PROVIDED INFORMATION ->
• • • •

Cytochrome-c oxidase activity, and Ubiquinol-cytochrome-c reductase activity: GCA_002105465_01849; GCA_002105465_01853; GCA_002105465_01854; GCA_002105465_02139; GCA_002105465_02140
Cytochrome c, and Heme biosynthesis: GCA_002105465_00357; GCA_002105465_01170; GCA_002105465_01850; GCA_002105465_01852; GCA_002105465_02291; GCA_002105465_02348
Mixed, incl. Respiratory chain, and Haloacid dehalogenase-like hydrolase: GCA_002105465_02750; GCA_002105465_02751; GCA_002105465_02752; GCA_002105465_02753; GCA_002105465_02754; GCA_002105465_02755; GCA_002105465_02756; GCA_002105465_02757; GCA_002105465_02758; GCA_002105465_02759
Respiratory chain, and Positive regulation of RNA metabolic process: GCA_002105465_02751; GCA_002105465_02752; GCA_002105465_02753; GCA_002105465_02754; GCA_002105465_02755
Mixed, incl. Prohibitin homologues, and Aminoglycan catabolic process: GCA_002105465_00297; GCA_002105465_00486; GCA_002105465_00487; GCA_002105465_00977; GCA_002105465_02195; GCA_002105465_02709; GCA_002105465_02710; GCA_002105465_03381; GCA_002105465_03382; GCA_002105465_03435; GCA_002105465_03436; GCA_002105465_03437; GCA_002105465_03438
Prohibitin homologues, and ATP-dependent peptidase activity: GCA_002105465_00297; GCA_002105465_00486; GCA_002105465_00487; GCA_002105465_00977; GCA_002105465_02709; GCA_002105465_02710
Structural constituent of ribosome: GCA_002105465_00183; GCA_002105465_00271; GCA_002105465_00463; GCA_002105465_00464; GCA_002105465_00969; GCA_002105465_01010; GCA_002105465_01314; GCA_002105465_01388; GCA_002105465_02676; GCA_002105465_03474
Structural constituent of ribosome: GCA_002105465_00183; GCA_002105465_00463; GCA_002105465_00464; GCA_002105465_00969; GCA_002105465_01388
# Solute transport > porins > outer membrane porin (OEP21)

Organism: Acer truncatum
Source: MapMan bin assignment (PLAZA 5.0)

Genes assigned to this bin (1):
- Atru.chr13.81

Identifier: 24.4.2
Parent terms: is a Solute transport > porins
One subsystem of EMBL GEMs Caballeronia telluris, a genome-scale metabolic model of Caballeronia telluris: 114 reactions and 131 genes.
The model file names no subsystems; reactions are grouped by the subsystem or pathway that their identifiers have in BiGG, VMH, KEGG or MetaCyc.

1. 2-dehydro-D-gluconate reductase (NADH)
   H+ + Nicotinamide adenine dinucleotide - reduced + 2-Dehydro-D-gluconate -> D-Gluconate + Nicotinamide adenine dinucleotide  (cytosol)
   Genes: WP_087630381.1

2. 5-dehydro-D-gluconate reductase, EC 1.1.1.69
   5-Dehydro-D-gluconate + H+ + Nicotinamide adenine dinucleotide phosphate - reduced <-> D-Gluconate + Nicotinamide adenine dinucleotide phosphate  (cytosol)
   Genes: WP_087631022.1

3. Gluconokinase, EC 2.7.1.12
   ATP + D-Gluconate -> 6-Phospho-D-gluconate + ADP + H+  (cytosol)
   Genes: WP_087631630.1

4. 2-dehydro-D-gluconate reductase (NADPH), EC 1.1.1.215
   H+ + Nicotinamide adenine dinucleotide phosphate - reduced + 2-Dehydro-D-gluconate -> D-Gluconate + Nicotinamide adenine dinucleotide phosphate  (cytosol)
   Genes: WP_087630381.1

5. 2hh24dd hydratase
   H2O + 2-Hydroxyhepta-2-4-dienedioate -> 2,4-Dihydroxyhept-2-enedioate  (cytosol)

6. 2,4-dihydroxyhept-2-ene-1,7-dioic acid aldolase, EC 4.1.2.52
   2,4-Dihydroxyhept-2-enedioate -> Pyruvate + Succinic semialdehyde  (cytosol)
   Genes: WP_087631916.1

7. 2-dehydro-3-deoxy-6-phosphogalactonate aldolase, EC 4.1.2.55
   2-Dehydro-3-deoxy-D-galactonate 6-phosphate <-> Glyceraldehyde 3-phosphate + Pyruvate  (cytosol)
   Genes: WP_087632284.1

8. Methylisocitrate lyase, EC 4.1.3.30
   Methylisocitrate <-> Pyruvate + Succinate  (cytosol)
   Genes: WP_087633086.1 or WP_087633900.1

9. Propanoyl-CoA: succinate CoA-transferase, EC 2.8.3.1
   Propanoyl-CoA + Succinate -> Propionate (n-C3:0) + Succinyl-CoA  (cytosol)
   Genes: WP_087633568.1

10. Acetate-CoA ligase (ADP-forming), EC 6.2.1.13
   ATP + Coenzyme A + Propionate (n-C3:0) -> ADP + Phosphate + Propanoyl-CoA  (cytosol)
   Genes: WP_087630567.1 or WP_087633704.1

11. 2-methylcitrate synthase, EC 2.3.3.5
   H2O + Oxaloacetate + Propanoyl-CoA -> 2-Methylcitrate + Coenzyme A + H+  (cytosol)
   Genes: WP_087632123.1

12. 2-methylcitrate dehydratase, EC 4.2.1.79
   2-Methylcitrate -> Cis-2-Methylaconitate + H2O  (cytosol)
   Genes: WP_087633903.1

13. 2-methylisocitrate dehydratase, EC 4.2.1.99
   Cis-2-Methylaconitate + H2O <-> Methylisocitrate  (cytosol)
   Genes: WP_087629784.1 or WP_087632069.1 or WP_087633904.1

14. Phosphate acetyltransferase, EC 2.3.1.8
   Phosphate + Propanoyl-CoA -> Coenzyme A + Propanoyl phosphate  (cytosol)
   Genes: WP_087633991.1

15. Propionate kinase, EC 2.7.2.15
   ADP + Propanoyl phosphate <-> ATP + Propionate (n-C3:0)  (cytosol)
   Genes: WP_087629853.1 or WP_087630634.1

16. Methylmalonyl-CoA mutase, EC 5.4.99.2
   Succinyl-CoA -> (R)-Methylmalonyl-CoA  (cytosol)
   Genes: WP_087631668.1

17. Methylmalonyl-CoA epimerase, EC 5.1.99.1
   (R)-Methylmalonyl-CoA <-> (S)-Methylmalonyl-CoA  (cytosol)
   Genes: WP_087630464.1
Pathway: Glycerolipid metabolism - Bacillus aerophilus
KEGG pathway baer00561
Organism: Bacillus aerophilus (Prokaryotes > Bacteria > Bacilli > Bacillus)
Class: Metabolism > Lipid metabolism

Acylglycerol degradation (module M00098, partly present):
Step 1: Triacylglycerol => 1,2-Diacyl-sn-glycerol. Triacylglycerol + H2O <=> 1,2-Diacyl-sn-glycerol + Fatty acid (R02250, EC 3.1.1.3). Catalysed by triacylglycerol lipase: BAE_01585.
Step 2: 1,2-Diacyl-sn-glycerol => 1-Acylglycerol. 1,2-Diacyl-sn-glycerol + H2O <=> 1-Acylglycerol + Fatty acid (R02687, EC 3.1.1.3). Catalysed by triacylglycerol lipase: BAE_01585.
Step 3: 1-Acylglycerol => Glycerol. Reaction R01351. No gene of this genome is placed on this step.

Further reactions:
  1-Acyl-sn-glycerol 3-phosphate => Phosphatidate. Phosphatidate + CoA <=> 1-Acyl-sn-glycerol 3-phosphate + Acyl-CoA (R02241, EC 2.3.1.51). Catalysed by 1-acyl-sn-glycerol-3-phosphate acyltransferase: BAE_12365.
  Glycerol => sn-Glycerol 3-phosphate. ATP + Glycerol <=> ADP + sn-Glycerol 3-phosphate (R00847, EC 2.7.1.30). Catalysed by glycerol kinase: glpK (BAE_12280).
  Acyl phosphate + sn-Glycerol 3-phosphate => 1-Acyl-sn-glycerol 3-phosphate. Acyl phosphate + sn-Glycerol 3-phosphate <=> 1-Acyl-sn-glycerol 3-phosphate + Orthophosphate (R12241, EC 2.3.1.275). Catalysed by acyl phosphate:glycerol-3-phosphate acyltransferase: BAE_16430.
  1,2-Diacyl-sn-glycerol => Phosphatidate. ATP + 1,2-Diacyl-sn-glycerol <=> ADP + Phosphatidate (R02240, EC 2.7.1.107). Catalysed by diacylglycerol kinase (ATP): BAE_11010.
  1,2-Diacyl-sn-glycerol => 3-D-Glucosyl-1,2-diacylglycerol. UDP-glucose + 1,2-Diacyl-sn-glycerol <=> UDP + 3-D-Glucosyl-1,2-diacylglycerol (R02689, EC 2.4.1.315). Catalysed by processive 1,2-diacylglycerol beta-glucosyltransferase: BAE_17525.
  3-D-Glucosyl-1,2-diacylglycerol => Diglucosyldiacylglycerol. 3-D-Glucosyl-1,2-diacylglycerol + UDP-glucose <=> Diglucosyldiacylglycerol + UDP (R04377, EC 2.4.1.315). Catalysed by processive 1,2-diacylglycerol beta-glucosyltransferase: BAE_17525.
  Diglucosyldiacylglycerol => Glycerophosphoglycoglycerolipid. Phosphatidylglycerol + Diglucosyldiacylglycerol <=> 1,2-Diacyl-sn-glycerol + Glycerophosphoglycoglycerolipid (R05081, EC 2.7.8.20). Catalysed by lipoteichoic acid synthase: BAE_03565, BAE_11350, BAE_12040, BAE_18985.
  Digalactosyl-diacylglycerol => 1,2-Diacyl-3-beta-D-galactosyl-sn-glycerol. Digalactosyl-diacylglycerol + H2O <=> 1,2-Diacyl-3-beta-D-galactosyl-sn-glycerol + D-Galactose (R04470, EC 3.2.1.22). Catalysed by alpha-galactosidase: BAE_16625.
  alpha-Kojibiosyldiacylglycerol => Glycerophosphoglycoglycerolipid. Phosphatidylglycerol + alpha-Kojibiosyldiacylglycerol <=> 1,2-Diacyl-sn-glycerol + Glycerophosphoglycoglycerolipid (R10849, EC 2.7.8.20). Catalysed by lipoteichoic acid synthase: BAE_03565, BAE_11350, BAE_12040, BAE_18985.
  D-Glyceraldehyde <=> D-Glycerate. D-Glyceraldehyde + NAD+ + H2O <=> D-Glycerate + NADH + H+ (R01752, EC 1.2.1.3). Catalysed by aldehyde dehydrogenase (NAD+): BAE_06080, BAE_16750, BAE_17180.
  D-Glycerate => 2-Phospho-D-glycerate. D-Glycerate + ATP <=> 2-Phospho-D-glycerate + ADP (R08572, EC 2.7.1.165). Catalysed by glycerate 2-kinase: BAE_06930.
  Glycerol <=> D-Glyceraldehyde. Glycerol + NADP+ <=> D-Glyceraldehyde + NADPH + H+ (R01041, EC 1.1.1.2). Catalysed by alcohol dehydrogenase (NADP+): BAE_10285.
  Acyl-[acyl-carrier protein] => Acyl phosphate. Acyl-[acyl-carrier protein] + Orthophosphate <=> Acyl phosphate + Acyl-carrier protein (R12240, EC 2.3.1.274). Catalysed by phosphate acyltransferase: BAE_15335.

• • • •

EXERCISE GOAL ->
Starting at the first line of the records above, please copy every line exactly through the line containing "Identifier: 24.4.2", and stop there.

TASK SOLUTION ->
Cytochrome-c oxidase activity, and Ubiquinol-cytochrome-c reductase activity: GCA_002105465_01849; GCA_002105465_01853; GCA_002105465_01854; GCA_002105465_02139; GCA_002105465_02140
Cytochrome c, and Heme biosynthesis: GCA_002105465_00357; GCA_002105465_01170; GCA_002105465_01850; GCA_002105465_01852; GCA_002105465_02291; GCA_002105465_02348
Mixed, incl. Respiratory chain, and Haloacid dehalogenase-like hydrolase: GCA_002105465_02750; GCA_002105465_02751; GCA_002105465_02752; GCA_002105465_02753; GCA_002105465_02754; GCA_002105465_02755; GCA_002105465_02756; GCA_002105465_02757; GCA_002105465_02758; GCA_002105465_02759
Respiratory chain, and Positive regulation of RNA metabolic process: GCA_002105465_02751; GCA_002105465_02752; GCA_002105465_02753; GCA_002105465_02754; GCA_002105465_02755
Mixed, incl. Prohibitin homologues, and Aminoglycan catabolic process: GCA_002105465_00297; GCA_002105465_00486; GCA_002105465_00487; GCA_002105465_00977; GCA_002105465_02195; GCA_002105465_02709; GCA_002105465_02710; GCA_002105465_03381; GCA_002105465_03382; GCA_002105465_03435; GCA_002105465_03436; GCA_002105465_03437; GCA_002105465_03438
Prohibitin homologues, and ATP-dependent peptidase activity: GCA_002105465_00297; GCA_002105465_00486; GCA_002105465_00487; GCA_002105465_00977; GCA_002105465_02709; GCA_002105465_02710
Structural constituent of ribosome: GCA_002105465_00183; GCA_002105465_00271; GCA_002105465_00463; GCA_002105465_00464; GCA_002105465_00969; GCA_002105465_01010; GCA_002105465_01314; GCA_002105465_01388; GCA_002105465_02676; GCA_002105465_03474
Structural constituent of ribosome: GCA_002105465_00183; GCA_002105465_00463; GCA_002105465_00464; GCA_002105465_00969; GCA_002105465_01388
# Solute transport > porins > outer membrane porin (OEP21)

Organism: Acer truncatum
Source: MapMan bin assignment (PLAZA 5.0)

Genes assigned to this bin (1):
- Atru.chr13.81

Identifier: 24.4.2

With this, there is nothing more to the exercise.